## Assigned task
Scan the entries that follow for the word "Hydroxyhexadecanoyl", then report every line in which it appears.

Start of Information supplied

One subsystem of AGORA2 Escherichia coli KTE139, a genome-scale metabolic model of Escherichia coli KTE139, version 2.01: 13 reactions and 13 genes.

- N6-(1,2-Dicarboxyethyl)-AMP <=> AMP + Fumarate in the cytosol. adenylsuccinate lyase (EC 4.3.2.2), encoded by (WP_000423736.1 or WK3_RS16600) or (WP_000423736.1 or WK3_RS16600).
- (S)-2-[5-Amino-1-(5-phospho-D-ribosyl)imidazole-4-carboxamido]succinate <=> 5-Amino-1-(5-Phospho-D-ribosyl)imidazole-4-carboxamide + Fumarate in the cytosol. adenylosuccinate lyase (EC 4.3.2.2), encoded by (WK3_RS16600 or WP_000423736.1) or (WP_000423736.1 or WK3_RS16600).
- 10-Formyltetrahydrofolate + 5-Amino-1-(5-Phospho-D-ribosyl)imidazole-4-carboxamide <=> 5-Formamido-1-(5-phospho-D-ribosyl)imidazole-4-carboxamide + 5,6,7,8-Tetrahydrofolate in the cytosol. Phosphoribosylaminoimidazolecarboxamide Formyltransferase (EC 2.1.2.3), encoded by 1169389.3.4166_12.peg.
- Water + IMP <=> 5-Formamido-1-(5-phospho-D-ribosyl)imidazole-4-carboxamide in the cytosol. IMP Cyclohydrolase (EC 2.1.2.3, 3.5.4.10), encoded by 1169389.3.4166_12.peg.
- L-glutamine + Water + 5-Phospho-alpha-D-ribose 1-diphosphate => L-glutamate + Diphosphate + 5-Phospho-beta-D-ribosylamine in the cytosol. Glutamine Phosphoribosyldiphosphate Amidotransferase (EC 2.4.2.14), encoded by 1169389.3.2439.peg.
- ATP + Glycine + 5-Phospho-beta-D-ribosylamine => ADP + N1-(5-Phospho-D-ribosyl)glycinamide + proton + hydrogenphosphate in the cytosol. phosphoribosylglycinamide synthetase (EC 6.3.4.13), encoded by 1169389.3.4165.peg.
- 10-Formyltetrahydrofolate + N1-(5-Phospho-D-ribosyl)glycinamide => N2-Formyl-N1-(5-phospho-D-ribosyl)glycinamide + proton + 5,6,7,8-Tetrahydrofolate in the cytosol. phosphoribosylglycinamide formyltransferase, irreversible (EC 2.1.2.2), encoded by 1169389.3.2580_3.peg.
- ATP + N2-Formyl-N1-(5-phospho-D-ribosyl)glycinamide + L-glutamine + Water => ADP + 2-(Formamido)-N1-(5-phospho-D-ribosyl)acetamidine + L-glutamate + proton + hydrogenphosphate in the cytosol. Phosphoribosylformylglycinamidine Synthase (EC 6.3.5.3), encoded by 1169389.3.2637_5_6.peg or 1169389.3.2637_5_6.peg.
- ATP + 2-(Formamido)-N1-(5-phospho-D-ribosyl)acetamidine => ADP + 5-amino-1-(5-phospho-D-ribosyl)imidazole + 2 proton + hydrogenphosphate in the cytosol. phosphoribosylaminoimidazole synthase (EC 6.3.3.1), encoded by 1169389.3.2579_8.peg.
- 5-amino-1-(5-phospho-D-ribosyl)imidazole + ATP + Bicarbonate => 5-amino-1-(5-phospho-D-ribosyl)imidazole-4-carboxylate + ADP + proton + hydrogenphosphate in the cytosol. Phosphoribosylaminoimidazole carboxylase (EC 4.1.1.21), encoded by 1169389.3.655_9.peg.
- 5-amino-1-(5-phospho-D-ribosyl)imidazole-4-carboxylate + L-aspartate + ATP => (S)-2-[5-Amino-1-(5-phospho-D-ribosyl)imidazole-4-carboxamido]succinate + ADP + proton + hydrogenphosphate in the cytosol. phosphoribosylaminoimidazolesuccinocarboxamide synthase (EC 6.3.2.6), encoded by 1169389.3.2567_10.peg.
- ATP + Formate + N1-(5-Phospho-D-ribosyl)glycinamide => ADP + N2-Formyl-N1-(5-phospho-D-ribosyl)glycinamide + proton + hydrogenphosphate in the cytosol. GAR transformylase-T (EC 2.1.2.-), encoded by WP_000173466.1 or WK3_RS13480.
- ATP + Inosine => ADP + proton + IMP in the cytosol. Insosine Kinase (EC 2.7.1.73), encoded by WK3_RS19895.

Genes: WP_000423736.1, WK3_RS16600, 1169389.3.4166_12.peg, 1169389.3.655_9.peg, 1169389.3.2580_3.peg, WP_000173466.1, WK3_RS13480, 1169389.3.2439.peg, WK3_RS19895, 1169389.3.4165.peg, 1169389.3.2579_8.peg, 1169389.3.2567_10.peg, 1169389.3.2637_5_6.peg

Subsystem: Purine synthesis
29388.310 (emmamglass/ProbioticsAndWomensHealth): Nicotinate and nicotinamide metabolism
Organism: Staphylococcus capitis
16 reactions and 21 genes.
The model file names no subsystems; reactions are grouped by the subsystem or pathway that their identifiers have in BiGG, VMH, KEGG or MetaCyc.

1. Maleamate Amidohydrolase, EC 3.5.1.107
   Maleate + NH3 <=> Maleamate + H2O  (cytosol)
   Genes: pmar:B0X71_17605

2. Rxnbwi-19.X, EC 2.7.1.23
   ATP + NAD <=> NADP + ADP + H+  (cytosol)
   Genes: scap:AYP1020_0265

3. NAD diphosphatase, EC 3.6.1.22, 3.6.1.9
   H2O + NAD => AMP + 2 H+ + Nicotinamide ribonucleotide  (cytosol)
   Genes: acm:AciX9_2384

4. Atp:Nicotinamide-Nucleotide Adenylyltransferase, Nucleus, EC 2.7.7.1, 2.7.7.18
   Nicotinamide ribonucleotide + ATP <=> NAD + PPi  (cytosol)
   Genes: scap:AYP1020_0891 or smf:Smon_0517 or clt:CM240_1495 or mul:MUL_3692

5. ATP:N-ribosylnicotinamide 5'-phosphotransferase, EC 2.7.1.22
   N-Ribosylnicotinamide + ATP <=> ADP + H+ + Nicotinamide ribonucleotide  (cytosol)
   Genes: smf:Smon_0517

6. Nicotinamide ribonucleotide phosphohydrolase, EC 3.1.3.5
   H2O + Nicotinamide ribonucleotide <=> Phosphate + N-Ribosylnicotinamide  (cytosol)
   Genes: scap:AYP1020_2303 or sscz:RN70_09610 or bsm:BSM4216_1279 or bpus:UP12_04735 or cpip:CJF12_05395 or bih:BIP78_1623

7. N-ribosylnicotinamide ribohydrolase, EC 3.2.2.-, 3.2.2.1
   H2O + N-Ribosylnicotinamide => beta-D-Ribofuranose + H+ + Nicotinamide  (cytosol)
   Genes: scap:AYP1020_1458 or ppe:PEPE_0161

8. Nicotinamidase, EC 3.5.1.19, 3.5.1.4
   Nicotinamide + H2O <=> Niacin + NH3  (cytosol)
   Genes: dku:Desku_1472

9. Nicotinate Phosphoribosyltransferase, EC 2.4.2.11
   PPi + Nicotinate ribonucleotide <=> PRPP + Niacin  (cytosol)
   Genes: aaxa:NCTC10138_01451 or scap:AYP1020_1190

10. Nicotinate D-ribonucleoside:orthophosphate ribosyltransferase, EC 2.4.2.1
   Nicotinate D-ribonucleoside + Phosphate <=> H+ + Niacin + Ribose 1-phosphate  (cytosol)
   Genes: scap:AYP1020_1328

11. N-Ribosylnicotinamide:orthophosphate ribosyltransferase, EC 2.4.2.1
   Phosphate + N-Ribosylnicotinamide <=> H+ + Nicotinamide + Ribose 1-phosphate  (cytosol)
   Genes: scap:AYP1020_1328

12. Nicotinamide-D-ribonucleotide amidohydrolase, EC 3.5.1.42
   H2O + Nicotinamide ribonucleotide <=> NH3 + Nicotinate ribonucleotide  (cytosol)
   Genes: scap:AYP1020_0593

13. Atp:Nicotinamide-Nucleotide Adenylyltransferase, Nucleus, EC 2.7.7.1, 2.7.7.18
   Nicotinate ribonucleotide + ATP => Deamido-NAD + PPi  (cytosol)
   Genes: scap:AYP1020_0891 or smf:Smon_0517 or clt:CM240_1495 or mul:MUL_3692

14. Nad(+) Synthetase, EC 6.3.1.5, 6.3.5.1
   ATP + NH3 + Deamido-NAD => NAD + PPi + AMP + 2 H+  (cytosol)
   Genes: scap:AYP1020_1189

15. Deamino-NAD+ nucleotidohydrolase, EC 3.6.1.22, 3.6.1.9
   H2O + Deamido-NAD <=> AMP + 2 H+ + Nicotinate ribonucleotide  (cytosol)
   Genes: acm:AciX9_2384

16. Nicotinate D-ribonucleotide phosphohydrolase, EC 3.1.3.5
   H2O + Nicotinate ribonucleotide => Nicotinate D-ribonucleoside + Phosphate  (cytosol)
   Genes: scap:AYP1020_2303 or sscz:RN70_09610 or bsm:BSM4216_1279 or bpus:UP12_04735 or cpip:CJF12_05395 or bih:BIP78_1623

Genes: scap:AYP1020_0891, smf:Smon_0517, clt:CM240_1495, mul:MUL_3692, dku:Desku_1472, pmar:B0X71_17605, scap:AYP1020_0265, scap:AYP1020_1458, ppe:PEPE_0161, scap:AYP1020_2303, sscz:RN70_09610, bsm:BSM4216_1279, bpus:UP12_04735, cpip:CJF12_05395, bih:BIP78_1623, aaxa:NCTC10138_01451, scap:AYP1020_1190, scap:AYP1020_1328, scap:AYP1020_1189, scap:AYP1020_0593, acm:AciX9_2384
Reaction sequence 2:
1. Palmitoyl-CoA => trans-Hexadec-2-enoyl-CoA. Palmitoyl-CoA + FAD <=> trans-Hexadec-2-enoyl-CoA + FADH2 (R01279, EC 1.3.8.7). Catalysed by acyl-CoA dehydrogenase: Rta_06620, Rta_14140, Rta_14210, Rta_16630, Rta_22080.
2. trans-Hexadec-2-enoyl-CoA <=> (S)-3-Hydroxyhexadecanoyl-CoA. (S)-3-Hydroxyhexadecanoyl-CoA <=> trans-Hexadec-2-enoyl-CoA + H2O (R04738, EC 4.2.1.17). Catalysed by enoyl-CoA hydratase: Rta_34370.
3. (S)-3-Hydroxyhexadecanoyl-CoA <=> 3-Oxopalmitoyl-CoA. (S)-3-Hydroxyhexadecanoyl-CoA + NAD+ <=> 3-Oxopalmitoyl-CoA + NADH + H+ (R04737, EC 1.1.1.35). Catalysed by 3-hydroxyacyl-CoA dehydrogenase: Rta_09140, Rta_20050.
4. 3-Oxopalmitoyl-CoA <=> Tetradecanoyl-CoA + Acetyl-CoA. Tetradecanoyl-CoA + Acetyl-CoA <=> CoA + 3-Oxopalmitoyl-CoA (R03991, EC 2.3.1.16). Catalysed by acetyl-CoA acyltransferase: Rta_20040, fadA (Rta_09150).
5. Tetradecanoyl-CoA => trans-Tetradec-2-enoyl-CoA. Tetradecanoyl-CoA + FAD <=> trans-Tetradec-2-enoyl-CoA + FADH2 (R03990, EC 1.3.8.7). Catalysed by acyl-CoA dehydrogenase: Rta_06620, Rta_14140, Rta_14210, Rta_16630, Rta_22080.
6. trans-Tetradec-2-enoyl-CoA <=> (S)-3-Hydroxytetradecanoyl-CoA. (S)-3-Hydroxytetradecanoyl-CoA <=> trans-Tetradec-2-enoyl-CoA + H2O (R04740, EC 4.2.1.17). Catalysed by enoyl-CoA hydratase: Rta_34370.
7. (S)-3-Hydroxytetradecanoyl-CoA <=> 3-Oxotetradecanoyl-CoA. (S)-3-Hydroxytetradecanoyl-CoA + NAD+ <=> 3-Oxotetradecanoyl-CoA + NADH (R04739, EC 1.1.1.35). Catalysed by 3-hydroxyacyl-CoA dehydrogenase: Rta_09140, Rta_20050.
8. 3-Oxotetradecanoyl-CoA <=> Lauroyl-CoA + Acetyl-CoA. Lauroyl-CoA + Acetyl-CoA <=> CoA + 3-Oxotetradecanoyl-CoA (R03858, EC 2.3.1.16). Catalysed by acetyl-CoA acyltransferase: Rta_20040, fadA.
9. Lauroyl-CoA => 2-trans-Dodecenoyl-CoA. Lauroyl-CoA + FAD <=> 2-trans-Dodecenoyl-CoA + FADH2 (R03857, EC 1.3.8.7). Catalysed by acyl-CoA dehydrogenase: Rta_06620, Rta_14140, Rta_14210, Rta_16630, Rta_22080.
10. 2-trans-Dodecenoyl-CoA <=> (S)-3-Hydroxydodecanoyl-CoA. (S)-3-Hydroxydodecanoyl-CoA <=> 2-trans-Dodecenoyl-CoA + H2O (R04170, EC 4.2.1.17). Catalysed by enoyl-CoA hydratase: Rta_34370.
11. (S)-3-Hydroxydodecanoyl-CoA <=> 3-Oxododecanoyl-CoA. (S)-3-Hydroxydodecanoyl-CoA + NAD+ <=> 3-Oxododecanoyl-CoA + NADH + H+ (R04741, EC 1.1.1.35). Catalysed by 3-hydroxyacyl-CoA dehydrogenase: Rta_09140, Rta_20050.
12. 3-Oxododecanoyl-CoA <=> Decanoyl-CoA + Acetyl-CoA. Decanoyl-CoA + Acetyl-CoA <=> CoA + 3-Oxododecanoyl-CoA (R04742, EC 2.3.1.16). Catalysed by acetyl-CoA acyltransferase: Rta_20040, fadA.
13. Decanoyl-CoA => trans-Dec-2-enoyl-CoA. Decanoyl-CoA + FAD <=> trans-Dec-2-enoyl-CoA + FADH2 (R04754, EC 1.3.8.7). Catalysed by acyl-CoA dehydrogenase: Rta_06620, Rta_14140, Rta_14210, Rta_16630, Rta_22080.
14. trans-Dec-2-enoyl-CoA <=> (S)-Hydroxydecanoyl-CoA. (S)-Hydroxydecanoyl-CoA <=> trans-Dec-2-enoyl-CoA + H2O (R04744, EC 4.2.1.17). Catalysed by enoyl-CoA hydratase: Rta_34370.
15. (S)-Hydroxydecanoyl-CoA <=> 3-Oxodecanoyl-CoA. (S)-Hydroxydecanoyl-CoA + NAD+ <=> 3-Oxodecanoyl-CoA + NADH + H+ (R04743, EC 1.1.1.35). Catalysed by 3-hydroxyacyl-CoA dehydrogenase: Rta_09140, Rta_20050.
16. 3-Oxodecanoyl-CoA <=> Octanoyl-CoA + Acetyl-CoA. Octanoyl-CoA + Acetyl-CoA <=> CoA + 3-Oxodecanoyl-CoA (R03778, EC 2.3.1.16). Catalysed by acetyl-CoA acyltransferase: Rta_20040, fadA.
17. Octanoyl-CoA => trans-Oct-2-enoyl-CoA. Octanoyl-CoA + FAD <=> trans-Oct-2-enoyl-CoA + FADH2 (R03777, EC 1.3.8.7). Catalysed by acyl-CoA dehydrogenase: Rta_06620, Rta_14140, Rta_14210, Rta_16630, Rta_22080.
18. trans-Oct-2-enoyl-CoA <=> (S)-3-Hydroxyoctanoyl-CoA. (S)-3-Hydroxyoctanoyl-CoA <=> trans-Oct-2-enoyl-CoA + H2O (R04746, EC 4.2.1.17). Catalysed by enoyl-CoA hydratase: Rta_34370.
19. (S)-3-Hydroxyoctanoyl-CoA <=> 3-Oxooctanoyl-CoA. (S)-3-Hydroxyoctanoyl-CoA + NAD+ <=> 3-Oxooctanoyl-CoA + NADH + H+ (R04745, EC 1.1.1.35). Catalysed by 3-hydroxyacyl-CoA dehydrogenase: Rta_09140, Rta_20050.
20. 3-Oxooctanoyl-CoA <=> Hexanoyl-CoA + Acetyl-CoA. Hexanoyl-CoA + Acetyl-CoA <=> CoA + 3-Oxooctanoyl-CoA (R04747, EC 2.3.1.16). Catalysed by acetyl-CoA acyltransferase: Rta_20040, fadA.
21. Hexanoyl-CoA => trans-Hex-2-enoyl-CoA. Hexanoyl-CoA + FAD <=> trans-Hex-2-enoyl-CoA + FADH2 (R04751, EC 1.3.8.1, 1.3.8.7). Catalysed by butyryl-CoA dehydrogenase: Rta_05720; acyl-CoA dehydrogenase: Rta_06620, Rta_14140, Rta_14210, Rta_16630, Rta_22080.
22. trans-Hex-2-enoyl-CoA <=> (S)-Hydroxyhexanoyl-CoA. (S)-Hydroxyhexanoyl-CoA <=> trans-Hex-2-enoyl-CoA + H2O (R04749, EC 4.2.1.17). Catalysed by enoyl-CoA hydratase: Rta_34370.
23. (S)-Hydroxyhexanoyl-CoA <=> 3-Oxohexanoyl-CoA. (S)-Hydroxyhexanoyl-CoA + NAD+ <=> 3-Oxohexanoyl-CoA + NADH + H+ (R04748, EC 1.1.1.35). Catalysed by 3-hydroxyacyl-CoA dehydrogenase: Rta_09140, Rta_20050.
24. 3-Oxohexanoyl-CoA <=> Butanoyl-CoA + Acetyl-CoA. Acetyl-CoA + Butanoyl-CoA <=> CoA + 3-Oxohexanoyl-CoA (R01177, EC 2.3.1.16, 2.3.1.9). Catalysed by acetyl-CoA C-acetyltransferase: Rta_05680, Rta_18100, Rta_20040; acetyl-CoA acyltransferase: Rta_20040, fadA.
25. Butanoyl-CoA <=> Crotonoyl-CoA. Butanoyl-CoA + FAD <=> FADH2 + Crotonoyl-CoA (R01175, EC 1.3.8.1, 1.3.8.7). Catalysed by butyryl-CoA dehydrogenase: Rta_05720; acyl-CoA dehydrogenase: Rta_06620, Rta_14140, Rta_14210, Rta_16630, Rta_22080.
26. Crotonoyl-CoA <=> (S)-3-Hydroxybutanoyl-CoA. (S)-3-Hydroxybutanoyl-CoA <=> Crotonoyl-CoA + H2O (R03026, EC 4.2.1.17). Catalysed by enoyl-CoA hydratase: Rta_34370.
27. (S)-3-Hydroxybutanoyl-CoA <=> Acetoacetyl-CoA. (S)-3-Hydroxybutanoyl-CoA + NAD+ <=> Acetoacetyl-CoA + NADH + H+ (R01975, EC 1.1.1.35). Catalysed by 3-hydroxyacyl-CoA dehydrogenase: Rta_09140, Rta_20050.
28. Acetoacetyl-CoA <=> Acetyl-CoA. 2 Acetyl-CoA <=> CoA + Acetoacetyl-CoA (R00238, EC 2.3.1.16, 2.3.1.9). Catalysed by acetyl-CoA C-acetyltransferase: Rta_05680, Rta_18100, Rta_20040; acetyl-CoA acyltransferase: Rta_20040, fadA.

End of Information supplied

## Response box
2. trans-Hexadec-2-enoyl-CoA <=> (S)-3-Hydroxyhexadecanoyl-CoA. (S)-3-Hydroxyhexadecanoyl-CoA <=> trans-Hexadec-2-enoyl-CoA + H2O (R04738, EC 4.2.1.17). Catalysed by enoyl-CoA hydratase: Rta_34370.
3. (S)-3-Hydroxyhexadecanoyl-CoA <=> 3-Oxopalmitoyl-CoA. (S)-3-Hydroxyhexadecanoyl-CoA + NAD+ <=> 3-Oxopalmitoyl-CoA + NADH + H+ (R04737, EC 1.1.1.35). Catalysed by 3-hydroxyacyl-CoA dehydrogenase: Rta_09140, Rta_20050.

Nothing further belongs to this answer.